Hate crime charges filed after man seen on video confronting woman over Puerto Rico shirt
The Chicago man shown in a viral video berating a woman for wearing a Puerto Rican flag T-shirt has been charged with a felony hate crime.
“After a review of the case, we approved felony hate crimes charges,” said Robert Foley, spokesman for the Cook County State’s Attorney’s Office.
Foley said Timothy Trybus faces two counts of felony hate crime, which are enhancements on the charges of misdemeanor assault and misdemeanor disorderly conduct he was previously charged with.
Trybus, 62, was arrested Thursday by Cook County Forest Preserve District Police and is scheduled to appear for a bond hearing at 1:30 p.m. Friday.
The incident in question occurred June 14 in Caldwell Woods Forest Preserve on the Far Northwest Side. But it became widely known this week when a video of the encounter was posted on social media, prompting condemnation from many local activists and politicians and from the governor of Puerto Rico.
In the video, a man later identified as Trybus confronts and screams at a woman about her shirt, telling her she should not be wearing it in the United States.
Besides the man’s actions and comments, it was the apparent inaction of a forest preserve police officer, seen in the background, that elicited heavy criticism. The video showed the officer seemingly ignoring the woman’s requests for his help as she explains that the man is harassing her and that she has a permit to be in the public space.
The fallout since the video’s dissemination has been swift: The officer, Patrick Connor, who had been placed on desk duty on June 25 during an internal investigation, resigned on Wednesday amid calls for the forest preserve district to terminate his employment.
U.S. Rep. Luis Gutierrez said in an interview it’s clear to him the state’s attorney did “the right thing.”
Gutierrez, a national leader on immigration who has been vociferous in his criticism of President Trump, tied the comments on the video to the general political atmosphere in the country.
“There should be consequences. People have to learn there are consequences, especially in the era of Trump,” Gutierrez said. “I really do believe there are people who say to themselves, ‘If Trump can do it, I can do it. Why can’t I go out there and say the things the president says?’ ”
He said this is a moment in time when local authorities must step in on racial and other issues, as he said the more conservative federal Justice Department is less interested in these issues than past administrations.
“I think this is the way until we retrieve rational governance at the federal level,” Gutierrez said.
Cook County Commissioner Jesus “Chuy” Garcia had called for a hate crime charge earlier and said prosecutors’ actions were “the right thing to do in this situation.”

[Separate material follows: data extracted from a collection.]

One subsystem of Gut microbiome atlas model msp_0746, a genome-scale metabolic model of unclassified Prevotella (metagenomic species pangenome msp_0746): 6 reactions.
The model file names no subsystems; reactions are grouped by the subsystem or pathway that their identifiers have in BiGG, VMH, KEGG or MetaCyc.

reaction | equation | compartment | EC | gene rule | PMID
3beta-Hydroxyandrost-5-en-17-one 3-sulfate sulfohydrolase | H2O + Dehydroepiandrosterone sulfate -> Sulfate + H+ + DHA | cytosol | 3.1.6.2 | - | -
Cholesterol-sulfate sulfohydrolase | Sulfate + Cholesterol <-> H2O + Cholesterol sulfate | cytosol | 3.1.6.2 | - | -
Pregnenolone-sulfate sulfohydrolase | Sulfate + Pregnenolone <-> H2O + Pregnenolone sulfate | cytosol | 3.1.6.2 | - | -
Estrone 3-sulfate sulfohydrolase | H2O + Estrone 3-sulfate -> Sulfate + H+ + Estrone | cytosol | 3.1.6.1 | - | -
rxn03258 | S-Adenosyl-L-methionine + 2-Hydroxyestrone -> S-Adenosyl-homocysteine + H+ + 2-Methoxyestrone | cytosol | 2.1.1.6 | - | -
rxn03260 | S-Adenosyl-L-methionine + 2-OH-Estradiol -> S-Adenosyl-homocysteine + H+ + 2-Methoxyestradiol-17beta | cytosol | 2.1.1.- | - | -

Subsystem: Steroid hormone biosynthesis
A KEGG organism pathway
Organism: Qipengyuania algicola (Prokaryotes > Bacteria > Alphaproteobacteria > Qipengyuania)
Only part of this genome's gene assignments is listed here.

Genes
- rplK (ACFCW2_03260): large subunit ribosomal protein L11 [K02867]
- rplN (ACFCW2_10500): large subunit ribosomal protein L14 [K02874]
- rplP (ACFCW2_10485): large subunit ribosomal protein L16 [K02878]
- rplR (ACFCW2_10530): large subunit ribosomal protein L18 [K02881]
- rplX (ACFCW2_10505): large subunit ribosomal protein L24 [K02895]
- rpmB (ACFCW2_05055): large subunit ribosomal protein L28 [K02902]
- rpmE (ACFCW2_00345): large subunit ribosomal protein L31 [K02909]
- rpmG (ACFCW2_04340): large subunit ribosomal protein L33 [K02913]
- rpmH (ACFCW2_07760): 50S ribosomal protein L34 [K02914]
- ykgO (ACFCW2_07720): large subunit ribosomal protein L36 [K02919]
- rpsA (ACFCW2_11070): small subunit ribosomal protein S1 [K02945]
- rpsL (ACFCW2_10425): small subunit ribosomal protein S12 [K02950]
- rpsN (ACFCW2_10515): small subunit ribosomal protein S14 [K02954]
- rpsS (ACFCW2_10470): small subunit ribosomal protein S19 [K02965]
- rpsG (ACFCW2_10430): small subunit ribosomal protein S7 [K02992]
- rpsH (ACFCW2_10520): small subunit ribosomal protein S8 [K02994]

Name of this pathway: Ribosome - Qipengyuania algicola
KEGG pathway qid03010
Class: Genetic Information Processing > Translation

“This should have happened sooner but sometimes it takes an incident like this to go viral and for the public to chime in to really make us appreciate the consequences of our actions,” Garcia said.

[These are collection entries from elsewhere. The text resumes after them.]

1. Nucleoside-triphosphatase (ATP), EC 3.6.4.9
   ATP + H2O → ADP + H+ + Phosphate  (cytosol)
   Genes: WP_072886858.1 or WP_072887883.1 or WP_072890175.1 or WP_072891156.1
2. ATP maintenance requirement, EC 3.6.1.15, 3.6.1.3, 3.6.1.5
   ATP + H2O → ADP + H+ + Phosphate  (cytosol)
   Genes: spontaneous
Subsystem: Biomass and maintenance functions

1. Pyruvate carboxylase, EC 6.4.1.1
   ATP + Bicarbonate + Pyruvate → ADP + H+ + Oxaloacetate + Phosphate  (cytosol)
   Genes: WP_072886721.1 or WP_072889661.1 or (WP_072887175.1 and WP_072889661.1)
2. Pyruvate dehydrogenase (dihydrolipoamide dehydrogenase) reversible, EC 1.8.1.4
   NAD+ + Dihydrolipoamide → H+ + NADH + Lipoamide  (cytosol)
   Genes: WP_072890549.1
Subsystem: TCA cycle

1. Pyruvate dehydrogenase (lipoamide), EC 1.2.4.1
   H+ + Pyruvate + Lipoamide → CO2 + S-Acetyldihydrolipoamide  (cytosol)
2. Pyruvate dehydrogenase (dihydrolipoamide) reversible, EC 2.3.1.12
   CoA + S-Acetyldihydrolipoamide ⇌ Acetyl-CoA + Dihydrolipoamide  (cytosol)
Subsystem: Gluconeogenesis

1. Pyridoxine oxidase, EC 1.4.3.5
   O2 + Pyridoxine → Hydrogen peroxide + Pyridoxal  (cytosol)
Subsystem: Vitamin B6 metabolism

1. D sorbitol transport in via proton symport
   H+ [extracellular space] + D-Sorbitol [extracellular space] → H+ [cytosol] + D-Sorbitol [cytosol]
   Genes: WP_072891639.1
Subsystem: Secondary transporters

1. Sucrose phosphate synthase, EC 2.4.1.14
   D-Fructose 6-phosphate + UDPglucose → H+ + Sucrose 6-phosphate + UDP  (cytosol)
2. Sucrose-phosphate phosphatase, EC 3.1.3.24
   H2O + Sucrose 6-phosphate → Phosphate + Sucrose  (cytosol)
Subsystem: Glycogen and sucrose metabolism

1. Serine-pyruvate aminotransferase, EC 2.6.1.51
   Pyruvate + L-Serine ⇌ L-Alanine + Hydroxypyruvate  (cytosol)
   Genes: WP_072890314.1
Subsystem: Alanine, aspartate and glutamate metabolism

1. Succinyl-coA reductase (NADPH), EC 1.2.1.76
   H+ + NADPH + Succinyl-CoA ⇌ CoA + NADP+ + Succinic semialdehyde  (cytosol)
   Genes: WP_072888641.1
Subsystem: Oxidoreduction of electron transfer metabolites

1. Succinate transport via ABC system
   ATP [cytosol] + H2O [cytosol] + Succinate [extracellular space] → ADP [cytosol] + H+ [cytosol] + Phosphate [cytosol] + Succinate [cytosol]
   Genes: WP_072890221.1
Subsystem: SUCC transport

1. DTDP-4-dehydrorhamnose reductase, EC 1.1.1.133
   DTDP-L-rhamnose + NADP+ ⇌ DTDP-4-dehydro-6-deoxy-L-mannose + H+ + NADPH  (cytosol)
   Genes: WP_072889625.1
Subsystem: Lipopolysaccharide biosynthesis

1. Hydrogen peroxide reductase (thioredoxin), EC 1.11.1.16
   Hydrogen peroxide + Reduced thioredoxin → 2 H2O + Oxidized thioredoxin  (cytosol)
   Genes: (WP_072890567.1 and WP_072890912.1) or (WP_072891083.1 and WP_072891417.1) or (WP_072891417.1 and WP_072891791.1)
Subsystem: Cofactor and Prosthetic Group Metabolism

1. L-allo-Threonine Aldolase, EC 4.1.2.5
   L-Allo-threonine → Acetaldehyde + Glycine  (cytosol)
   Genes: WP_072888785.1
2. Threonine aldolase, EC 4.1.2.5
   L-Threonine → Acetaldehyde + Glycine  (cytosol)
   Genes: WP_072888785.1
Subsystem: Glycine, serine, alanine, and threonine metabolism

1. Tryptophan transaminase, EC 2.6.1.27
   2-Oxoglutarate + L-Tryptophan ⇌ L-Glutamate + Indolepyruvate  (cytosol)
   Genes: WP_072890090.1
Subsystem: Tryptophan metabolism
Selenocompound metabolism - Cognatishimia activa
KEGG pathway cact00450
Organism: Cognatishimia activa (Prokaryotes > Bacteria > Alphaproteobacteria > Cognatishimia)
Only part of this genome's gene assignments is listed here.
Class: Metabolism > Metabolism of other amino acids

[Reactions]
  Selenite => Hydrogen selenide. Hydrogen selenide + 3 NADP+ + 3 H2O <=> Selenite + 3 NADPH + 5 H+ (R03596, EC 1.8.1.9). Catalysed by thioredoxin reductase (NADPH): trxB (HZ995_02935).
  Methylselenic acid => Methaneselenol. 2 NADPH + 2 H+ + Methylselenic acid <=> 2 NADP+ + 2 H2O + Methaneselenol (R09372, EC 1.8.1.9). Catalysed by thioredoxin reductase (NADPH): trxB.
Organism: Anthoceros agrestis
Source: MapMan bin assignment (PLAZA 5.0)

UDP-N-acetylglucosamine O-acyltransferase (1):
AagrBONN_evm.TU.Sc2ySwM_228.1841

UDP-3-O-acyl N-acetylglucosamine deacetylase (1):
AagrBONN_evm.TU.Sc2ySwM_340.423

UDP-3-O-(3-hydroxymyristoyl)glucosamine N-acyltransferase (1):
AagrBONN_evm.TU.Sc2ySwM_228.2540

Synthase (1):
AagrBONN_evm.TU.Sc2ySwM_228.127

Tetra-acyl-disaccharide kinase (1):
AagrBONN_evm.TU.Sc2ySwM_228.2947

3-deoxy-D-manno-octulosonic acid (Kdo) transferase (1):
AagrBONN_evm.TU.Sc2ySwM_344.3661

MapMan bin: Lipid metabolism > lipid A biosynthesis
Identifier: 5.6
Parent terms: is a Lipid metabolism
Child terms with annotated genes: Lipid metabolism > lipid A biosynthesis > UDP-N-acetylglucosamine O-acyltransferase (LpxA) (1); Lipid metabolism > lipid A biosynthesis > UDP-3-O-acyl N-acetylglucosamine deacetylase (LpxC) (1); Lipid metabolism > lipid A biosynthesis > UDP-3-O-(3-hydroxymyristoyl)glucosamine N-acyltransferase (LpxD) (1); Lipid metabolism > lipid A biosynthesis > lipid-A-disaccharide synthase (LpxB) (1); Lipid metabolism > lipid A biosynthesis > tetra-acyl-disaccharide kinase (LpxK) (1); Lipid metabolism > lipid A biosynthesis > 3-deoxy-D-manno-octulosonic acid (Kdo) transferase (KdtA) (1)
Organism: Spirodela polyrhiza
Source: MapMan bin assignment (PLAZA 5.0)

Genes assigned to this bin (1):
- Spipo1G0027800

MapMan bin: Vesicle trafficking > post-Golgi trafficking > target membrane fusion > regulation > regulatory ATPase (NSF/SEC18)
Identifier: 22.3.5.2.4
Parent terms: is a Vesicle trafficking > post-Golgi trafficking > target membrane fusion > regulation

Watching the video, Garcia said, “it’s reasonable to conclude that the way this individual confronted the woman constituted a hate crime. It was threatening and menacing and obviously full of racial ethnic hatred.”
A representative of Cook County Board President Toni Preckwinkle’s office declined to comment about the charges.

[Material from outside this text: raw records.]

## Further reactions
- Adenosine => Inosine. Adenosine + H2O <=> Inosine + Ammonia (R01560, EC 3.5.4.4). Catalysed by adenosine deaminase: add (SAP2_22520); purine-nucleoside/S-methyl-5'-thioadenosine phosphorylase / adenosine deaminase: SAP2_16590.
- Inosine <=> Hypoxanthine. Inosine + Orthophosphate <=> Hypoxanthine + alpha-D-Ribose 1-phosphate (R01863, EC 2.4.2.1). Catalysed by purine-nucleoside phosphorylase: deoD (SAP2_08120); purine-nucleoside/S-methyl-5'-thioadenosine phosphorylase / adenosine deaminase: SAP2_16590.
- (S)-Allantoin <=> Allantoate. (S)-Allantoin + H2O <=> Allantoate (R02425, EC 3.5.2.5). Catalysed by allantoinase: SAP2_02360, SAP2_02370.
- Guanosine <=> Guanine. Guanosine + Orthophosphate <=> Guanine + alpha-D-Ribose 1-phosphate (R02147, EC 2.4.2.1). Catalysed by purine-nucleoside phosphorylase: deoD; purine-nucleoside/S-methyl-5'-thioadenosine phosphorylase / adenosine deaminase: SAP2_16590.
- D-Ribose 5-phosphate => 5-Phospho-alpha-D-ribose 1-diphosphate. ATP + D-Ribose 5-phosphate <=> AMP + 5-Phospho-alpha-D-ribose 1-diphosphate (R01049, EC 2.7.6.1). Catalysed by ribose-phosphate pyrophosphokinase: prs (SAP2_23330).
- 1-(5'-Phosphoribosyl)-5-amino-4-imidazolecarboxamide <=> 5-Amino-4-imidazolecarboxyamide. 1-(5'-Phosphoribosyl)-5-amino-4-imidazolecarboxamide + Diphosphate <=> 5-Amino-4-imidazolecarboxyamide + 5-Phospho-alpha-D-ribose 1-diphosphate (R04378, EC 2.4.2.7). Catalysed by adenine phosphoribosyltransferase: apt (SAP2_12190).
- Hypoxanthine => IMP. IMP + Diphosphate <=> Hypoxanthine + 5-Phospho-alpha-D-ribose 1-diphosphate (R01132, EC 2.4.2.8). Catalysed by hypoxanthine phosphoribosyltransferase: SAP2_23230.
- Adenine <=> Deoxyadenosine. Deoxyadenosine + Orthophosphate <=> Adenine + 2-Deoxy-D-ribose 1-phosphate (R02557, EC 2.4.2.1). Catalysed by purine-nucleoside phosphorylase: deoD.
- Deoxyadenosine => dAMP. ATP + Deoxyadenosine <=> ADP + dAMP (R02089, EC 2.7.1.76). Catalysed by deoxyadenosine/deoxycytidine kinase: SAP2_22050.
- dAMP <=> dADP. ATP + dAMP <=> ADP + dADP (R01547, EC 2.7.4.3). Catalysed by adenylate kinase: adk.
- Deoxyadenosine => Deoxyinosine. Deoxyadenosine + H2O <=> Deoxyinosine + Ammonia (R02556, EC 3.5.4.4). Catalysed by adenosine deaminase: add.
- Deoxyinosine <=> Hypoxanthine. Deoxyinosine + Orthophosphate <=> Hypoxanthine + 2-Deoxy-D-ribose 1-phosphate (R02748, EC 2.4.2.1). Catalysed by purine-nucleoside phosphorylase: deoD.
- AMP <=> Adenine. AMP + Diphosphate <=> Adenine + 5-Phospho-alpha-D-ribose 1-diphosphate (R00190, EC 2.4.2.7). Catalysed by adenine phosphoribosyltransferase: apt.
- Adenosine <=> Adenine. Adenosine + Orthophosphate <=> Adenine + alpha-D-Ribose 1-phosphate (R01561, EC 2.4.2.1). Catalysed by purine-nucleoside phosphorylase: deoD; purine-nucleoside/S-methyl-5'-thioadenosine phosphorylase / adenosine deaminase: SAP2_16590.
- Xanthine => Xanthosine 5'-phosphate. Xanthosine 5'-phosphate + Diphosphate <=> Xanthine + 5-Phospho-alpha-D-ribose 1-diphosphate (R02142, EC 2.4.2.22, 2.4.2.8). Catalysed by hypoxanthine phosphoribosyltransferase: SAP2_23230; xanthine phosphoribosyltransferase: xpt (SAP2_23950).
- Xanthosine <=> Xanthine. Xanthosine + Orthophosphate <=> Xanthine + alpha-D-Ribose 1-phosphate (R02297, EC 2.4.2.1). Catalysed by purine-nucleoside phosphorylase: deoD.
- Allantoate => (S)-Ureidoglycine. Allantoate + H2O <=> (S)-Ureidoglycine + Ammonia + CO2 (R02423, EC 3.5.3.9). Catalysed by allantoate deiminase: SAP2_02400.
- (S)-Ureidoglycine => (S)-Ureidoglycolate. (S)-Ureidoglycine + H2O <=> (S)-Ureidoglycolate + Ammonia (R05554, EC 3.5.3.26). Catalysed by (S)-ureidoglycine aminohydrolase: SAP2_02410.
- (S)-Ureidoglycolate => Oxalureate. (S)-Ureidoglycolate + NAD+ <=> Oxalureate + NADH + H+ (R02935, EC 1.1.1.350). Catalysed by ureidoglycolate dehydrogenase (NAD+): allD_1 (SAP2_02420), allD_2 (SAP2_02430).
- Oxalureate => Oxamate + Carbamoyl phosphate. Carbamoyl phosphate + Oxamate <=> Orthophosphate + Oxalureate (R02937, EC 2.1.3.5). Catalysed by oxamate carbamoyltransferase subunit AllF: SAP2_02440.
- Carbamoyl phosphate => HCO3- + Ammonia. ATP + Ammonia + HCO3- <=> ADP + Carbamoyl phosphate + H2O (R00150, EC 2.7.2.2). Catalysed by carbamate kinase: SAP2_02470.
- (S)-Ureidoglycolate => Oxalureate. (S)-Ureidoglycolate + NADP+ <=> Oxalureate + NADPH + H+ (R02936, EC 1.1.1.154). Catalysed by ureidoglycolate dehydrogenase (NAD+): allD_1, allD_2.
- (S)-Ureidoglycine => Glycine + Oxalureate. (S)-Ureidoglycine + Glyoxylate <=> Glycine + Oxalureate (R10908, EC 2.6.1.112). Catalysed by (S)-ureidoglycine---glyoxylate transaminase: pucG (SAP2_02490).
- P1,P4-Bis(5'-adenosyl)tetraphosphate => ADP. P1,P4-Bis(5'-adenosyl)tetraphosphate + H2O <=> 2 ADP (R00125, EC 3.6.1.41). Catalysed by bis(5'-nucleosyl)-tetraphosphatase (symmetrical): SAP2_12570.
- GMP => IMP. IMP + Ammonia + NADP+ <=> GMP + NADPH + H+ (R01134, EC 1.7.1.7). Catalysed by GMP reductase: guaC (SAP2_15060).
- Guanine => GMP. GMP + Diphosphate <=> Guanine + 5-Phospho-alpha-D-ribose 1-diphosphate (R01229, EC 2.4.2.22, 2.4.2.8). Catalysed by hypoxanthine phosphoribosyltransferase: SAP2_23230; xanthine phosphoribosyltransferase: xpt.
- dGTP => dGMP. dGTP + H2O <=> dGMP + Diphosphate (R01855, EC 3.6.1.-). Catalysed by XTP/dITP diphosphohydrolase: SAP2_16770.
- Deoxyguanosine <=> dGMP. ATP + Deoxyguanosine <=> ADP + dGMP (R01967, EC 2.7.1.113). Catalysed by deoxyguanosine kinase: SAP2_22040.
- dGMP <=> dGDP. ATP + dGMP <=> ADP + dGDP (R02090, EC 2.7.4.8). Catalysed by guanylate kinase: gmk.
- N6-Succino-2-amino-2'-deoxyadenylate => dZMP. N6-Succino-2-amino-2'-deoxyadenylate <=> dZMP + Fumarate (R12851, EC 4.3.2.2). Catalysed by adenylosuccinate lyase: purB.
- dZMP => dZDP. dZMP + ATP <=> dZDP + ADP (R12852, EC 2.7.4.8). Catalysed by guanylate kinase: gmk.
- dZDP => dZTP. dZDP + ATP <=> dZTP + ADP (R12853, EC 2.7.4.6). Catalysed by nucleoside-diphosphate kinase: ndk.
- Deoxyguanosine <=> Guanine. Deoxyguanosine + Orthophosphate <=> Guanine + 2-Deoxy-D-ribose 1-phosphate (R01969, EC 2.4.2.1). Catalysed by purine-nucleoside phosphorylase: deoD.
- GTP => Guanosine 3'-diphosphate 5'-triphosphate. ATP + GTP <=> AMP + Guanosine 3'-diphosphate 5'-triphosphate (R00429, EC 2.7.6.5). Catalysed by GTP diphosphokinase / guanosine-3',5'-bis(diphosphate) 3'-diphosphatase: relA (SAP2_12200); GTP pyrophosphokinase: SAP2_05100, SAP2_18170.
- Guanosine 3'-diphosphate 5'-triphosphate <=> Guanosine 3',5'-bis(diphosphate). Guanosine 3'-diphosphate 5'-triphosphate + H2O <=> Guanosine 3',5'-bis(diphosphate) + Orthophosphate (R03409, EC 3.6.1.11, 3.6.1.40). Catalysed by exopolyphosphatase / guanosine-5'-triphosphate,3'-diphosphate pyrophosphatase: SAP2_05350.
- Guanosine 3',5'-bis(diphosphate) <=> GDP. Guanosine 3',5'-bis(diphosphate) + H2O <=> GDP + Diphosphate (R00336, EC 3.1.7.2). Catalysed by GTP diphosphokinase / guanosine-3',5'-bis(diphosphate) 3'-diphosphatase: relA.
- IDP <=> ITP. ATP + IDP <=> ADP + ITP (R00722, EC 2.7.4.6). Catalysed by nucleoside-diphosphate kinase: ndk.
- ITP => IMP. ITP + H2O <=> IMP + Diphosphate (R00720, EC 3.6.1.66). Catalysed by XTP/dITP diphosphohydrolase: SAP2_16770.
- ADP-ribose => D-Ribose 5-phosphate. ADP-ribose + H2O <=> AMP + D-Ribose 5-phosphate (R01054, EC 3.6.1.13, 3.6.1.-). Catalysed by ADP-ribose diphosphatase: SAP2_13470.
- alpha-D-Ribose 1-phosphate <=> D-Ribose 5-phosphate (R01057, EC 5.4.2.2, 5.4.2.7). Catalysed by phosphoglucomutase: pgcA (SAP2_17700); phosphopentomutase: deoB (SAP2_08150).
- XTP => Xanthosine 5'-phosphate. XTP + H2O <=> Xanthosine 5'-phosphate + Diphosphate (R02720, EC 3.6.1.66). Catalysed by XTP/dITP diphosphohydrolase: SAP2_16770.
- dIDP <=> dITP. ATP + dIDP <=> ADP + dITP (R03530, EC 2.7.4.6). Catalysed by nucleoside-diphosphate kinase: ndk.
- dITP => 2'-Deoxyinosine 5'-phosphate. dITP + H2O <=> 2'-Deoxyinosine 5'-phosphate + Diphosphate (R03531, EC 3.6.1.66). Catalysed by XTP/dITP diphosphohydrolase: SAP2_16770.
- 2',3'-Cyclic AMP => 3'-AMP. 2',3'-Cyclic AMP + H2O <=> 3'-AMP (R03537, EC 3.1.4.16). Catalysed by 2',3'-cyclic-nucleotide 2'-phosphodiesterase / 3'-nucleotidase: SAP2_17990; 2',3'-cyclic-nucleotide 2'-phosphodiesterase: SAP2_15550.
- 3'-AMP => Adenosine. 3'-AMP + H2O <=> Adenosine + Orthophosphate (R01562, EC 3.1.3.6). Catalysed by 2',3'-cyclic-nucleotide 2'-phosphodiesterase / 3'-nucleotidase: SAP2_17990.
- 2',3'-Cyclic GMP => Guanosine 3'-phosphate. 2',3'-Cyclic GMP + H2O <=> Guanosine 3'-phosphate (R05135, EC 3.1.4.16). Catalysed by 2',3'-cyclic-nucleotide 2'-phosphodiesterase / 3'-nucleotidase: SAP2_17990; 2',3'-cyclic-nucleotide 2'-phosphodiesterase: SAP2_15550.
- Guanosine 3'-phosphate => Guanosine. Guanosine 3'-phosphate + H2O <=> Guanosine + Orthophosphate (R02148, EC 3.1.3.6). Catalysed by 2',3'-cyclic-nucleotide 2'-phosphodiesterase / 3'-nucleotidase: SAP2_17990.
- Sulfate => Adenylyl sulfate. ATP + Sulfate <=> Diphosphate + Adenylyl sulfate (R00529, EC 2.7.7.4). Catalysed by sulfate adenylyltransferase: sat (SAP2_03040).
- Adenylyl sulfate => 3'-Phosphoadenylyl sulfate. ATP + Adenylyl sulfate <=> ADP + 3'-Phosphoadenylyl sulfate (R00509, EC 2.7.1.25). Catalysed by adenylylsulfate kinase: cysC (SAP2_03050).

Preckwinkle earlier this week apologized to the woman in the video, Mia Irizarry, while speaking at an unrelated event, calling the incident “completely unacceptable.”
Preckwinkle also released a statement Tuesday saying she’d had a phone call with Puerto Rican Gov. Ricardo Rossello, who’d referenced her directly in a tweet about the video.
“I expressed my regret over the June 14 incident in the Caldwell Woods Forest Preserves and assured him that what is shown in the video does not represent our values in Cook County,” Preckwinkle said in the statement.
Walberg and Pratt write for the Chicago Tribune.